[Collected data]
=== Begin Enclosure ===

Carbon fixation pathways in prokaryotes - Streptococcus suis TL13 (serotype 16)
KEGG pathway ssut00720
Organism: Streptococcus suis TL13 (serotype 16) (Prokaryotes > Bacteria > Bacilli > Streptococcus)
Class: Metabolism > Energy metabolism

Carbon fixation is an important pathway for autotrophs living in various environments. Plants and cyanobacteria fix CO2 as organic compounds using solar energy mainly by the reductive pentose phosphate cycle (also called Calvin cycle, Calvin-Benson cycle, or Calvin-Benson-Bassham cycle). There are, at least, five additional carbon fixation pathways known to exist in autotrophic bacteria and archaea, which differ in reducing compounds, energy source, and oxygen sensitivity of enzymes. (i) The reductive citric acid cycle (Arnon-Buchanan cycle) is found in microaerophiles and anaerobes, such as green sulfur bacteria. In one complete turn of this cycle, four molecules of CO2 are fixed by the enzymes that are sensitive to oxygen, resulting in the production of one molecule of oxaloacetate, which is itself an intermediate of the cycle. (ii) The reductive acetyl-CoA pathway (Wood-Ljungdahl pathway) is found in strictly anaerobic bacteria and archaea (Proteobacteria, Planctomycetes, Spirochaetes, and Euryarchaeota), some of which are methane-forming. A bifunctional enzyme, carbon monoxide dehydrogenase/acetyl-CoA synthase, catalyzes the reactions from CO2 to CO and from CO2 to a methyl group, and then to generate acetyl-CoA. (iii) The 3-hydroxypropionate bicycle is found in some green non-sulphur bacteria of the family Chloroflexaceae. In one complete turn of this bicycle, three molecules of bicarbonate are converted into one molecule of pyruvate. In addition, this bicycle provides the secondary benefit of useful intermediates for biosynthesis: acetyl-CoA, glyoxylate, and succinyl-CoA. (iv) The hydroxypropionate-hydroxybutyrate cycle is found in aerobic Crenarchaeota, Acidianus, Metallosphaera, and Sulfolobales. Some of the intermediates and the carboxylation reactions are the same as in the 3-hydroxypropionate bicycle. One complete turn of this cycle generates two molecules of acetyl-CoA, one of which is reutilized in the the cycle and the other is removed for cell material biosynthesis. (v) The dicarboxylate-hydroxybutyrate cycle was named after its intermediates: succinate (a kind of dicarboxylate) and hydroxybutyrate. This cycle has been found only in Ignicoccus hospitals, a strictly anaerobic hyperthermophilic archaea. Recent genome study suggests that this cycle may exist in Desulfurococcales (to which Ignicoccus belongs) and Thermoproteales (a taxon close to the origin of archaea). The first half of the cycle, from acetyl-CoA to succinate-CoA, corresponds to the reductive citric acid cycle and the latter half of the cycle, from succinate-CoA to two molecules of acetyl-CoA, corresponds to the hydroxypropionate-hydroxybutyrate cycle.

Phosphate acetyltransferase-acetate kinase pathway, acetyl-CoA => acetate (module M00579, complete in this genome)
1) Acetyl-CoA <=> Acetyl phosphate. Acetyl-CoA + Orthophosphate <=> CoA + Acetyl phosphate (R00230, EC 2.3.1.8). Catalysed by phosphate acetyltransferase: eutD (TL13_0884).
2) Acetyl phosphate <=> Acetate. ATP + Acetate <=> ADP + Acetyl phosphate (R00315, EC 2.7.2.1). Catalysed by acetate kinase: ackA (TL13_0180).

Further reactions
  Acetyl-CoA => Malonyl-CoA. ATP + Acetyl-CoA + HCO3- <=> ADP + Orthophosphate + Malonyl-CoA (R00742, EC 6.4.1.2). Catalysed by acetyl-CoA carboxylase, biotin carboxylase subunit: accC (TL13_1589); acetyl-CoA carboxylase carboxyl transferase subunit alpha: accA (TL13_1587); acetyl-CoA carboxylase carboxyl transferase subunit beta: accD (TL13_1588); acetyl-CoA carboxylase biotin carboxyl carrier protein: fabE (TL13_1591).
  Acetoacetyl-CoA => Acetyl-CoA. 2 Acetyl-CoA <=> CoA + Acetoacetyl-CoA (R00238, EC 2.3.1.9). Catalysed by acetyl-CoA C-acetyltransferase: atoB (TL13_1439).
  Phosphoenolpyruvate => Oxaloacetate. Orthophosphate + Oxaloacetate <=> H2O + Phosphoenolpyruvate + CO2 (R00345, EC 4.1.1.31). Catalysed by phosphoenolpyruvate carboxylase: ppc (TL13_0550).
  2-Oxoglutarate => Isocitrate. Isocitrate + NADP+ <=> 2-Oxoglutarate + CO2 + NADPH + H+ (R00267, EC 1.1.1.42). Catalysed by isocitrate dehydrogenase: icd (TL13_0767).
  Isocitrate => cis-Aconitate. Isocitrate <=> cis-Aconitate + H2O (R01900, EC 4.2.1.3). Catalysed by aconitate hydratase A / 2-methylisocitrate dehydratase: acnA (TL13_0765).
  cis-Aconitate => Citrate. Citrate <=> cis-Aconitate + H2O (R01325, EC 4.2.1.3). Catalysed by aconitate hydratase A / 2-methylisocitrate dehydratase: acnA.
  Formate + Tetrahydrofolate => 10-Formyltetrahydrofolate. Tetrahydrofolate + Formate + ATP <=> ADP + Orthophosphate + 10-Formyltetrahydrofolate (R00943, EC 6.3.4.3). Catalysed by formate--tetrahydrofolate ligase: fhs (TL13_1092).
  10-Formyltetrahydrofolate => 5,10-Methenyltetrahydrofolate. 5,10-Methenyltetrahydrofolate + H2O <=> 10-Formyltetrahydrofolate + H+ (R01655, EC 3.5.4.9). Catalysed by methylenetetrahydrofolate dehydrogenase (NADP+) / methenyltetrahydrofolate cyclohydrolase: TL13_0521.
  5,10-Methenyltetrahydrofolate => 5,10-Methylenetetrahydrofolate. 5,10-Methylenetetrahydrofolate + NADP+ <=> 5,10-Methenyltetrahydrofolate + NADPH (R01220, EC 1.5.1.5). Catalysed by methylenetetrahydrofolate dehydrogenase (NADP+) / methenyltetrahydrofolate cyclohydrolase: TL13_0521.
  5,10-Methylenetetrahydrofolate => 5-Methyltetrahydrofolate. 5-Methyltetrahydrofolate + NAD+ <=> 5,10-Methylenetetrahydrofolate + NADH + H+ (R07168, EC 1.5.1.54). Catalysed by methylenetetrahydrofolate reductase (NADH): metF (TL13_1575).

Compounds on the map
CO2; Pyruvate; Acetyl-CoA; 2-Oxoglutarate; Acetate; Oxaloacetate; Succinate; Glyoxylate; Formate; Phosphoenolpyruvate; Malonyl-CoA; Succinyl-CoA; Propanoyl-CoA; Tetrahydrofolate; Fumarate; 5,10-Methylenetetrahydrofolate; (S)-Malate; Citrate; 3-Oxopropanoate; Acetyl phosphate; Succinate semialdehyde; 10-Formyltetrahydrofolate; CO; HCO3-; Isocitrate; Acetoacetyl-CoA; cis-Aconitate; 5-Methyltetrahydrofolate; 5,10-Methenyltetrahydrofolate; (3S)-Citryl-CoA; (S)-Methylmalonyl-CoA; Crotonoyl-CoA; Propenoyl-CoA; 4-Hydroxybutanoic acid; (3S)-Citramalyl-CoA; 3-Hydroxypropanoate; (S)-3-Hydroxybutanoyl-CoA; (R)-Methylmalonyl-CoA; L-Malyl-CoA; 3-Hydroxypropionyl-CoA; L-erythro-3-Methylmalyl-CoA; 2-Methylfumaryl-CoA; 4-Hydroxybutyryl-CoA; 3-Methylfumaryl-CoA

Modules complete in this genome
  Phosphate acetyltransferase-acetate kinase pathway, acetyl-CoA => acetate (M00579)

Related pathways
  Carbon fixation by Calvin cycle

=== End Enclosure ===

What you have to do: Find the line containing "Related pathways" in the data above. Please transcribe it and every line after it, exactly.

Expected output:
Related pathways
  Carbon fixation by Calvin cycle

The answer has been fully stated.